Complete, exact copies of all entries are needed.

-------- Records --------

Paper: PMC8415260
Source: Rummagene, which extracts columns of genes from supplementary tables. Genes are given as human symbols even where the study used another organism, and not in the table's order.

Column: DataSheet1.docx-1-pg_mL
Caption: Click here for additional data file
Genes (7): IFNG, IL10, IL2, IL4, IL5, IL6, TNF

--------

• [Response for this exercise]:
Paper: PMC8415260
Source: Rummagene, which extracts columns of genes from supplementary tables. Genes are given as human symbols even where the study used another organism, and not in the table's order.

Column: DataSheet1.docx-1-pg_mL
Caption: Click here for additional data file
Genes (7): IFNG, IL10, IL2, IL4, IL5, IL6, TNF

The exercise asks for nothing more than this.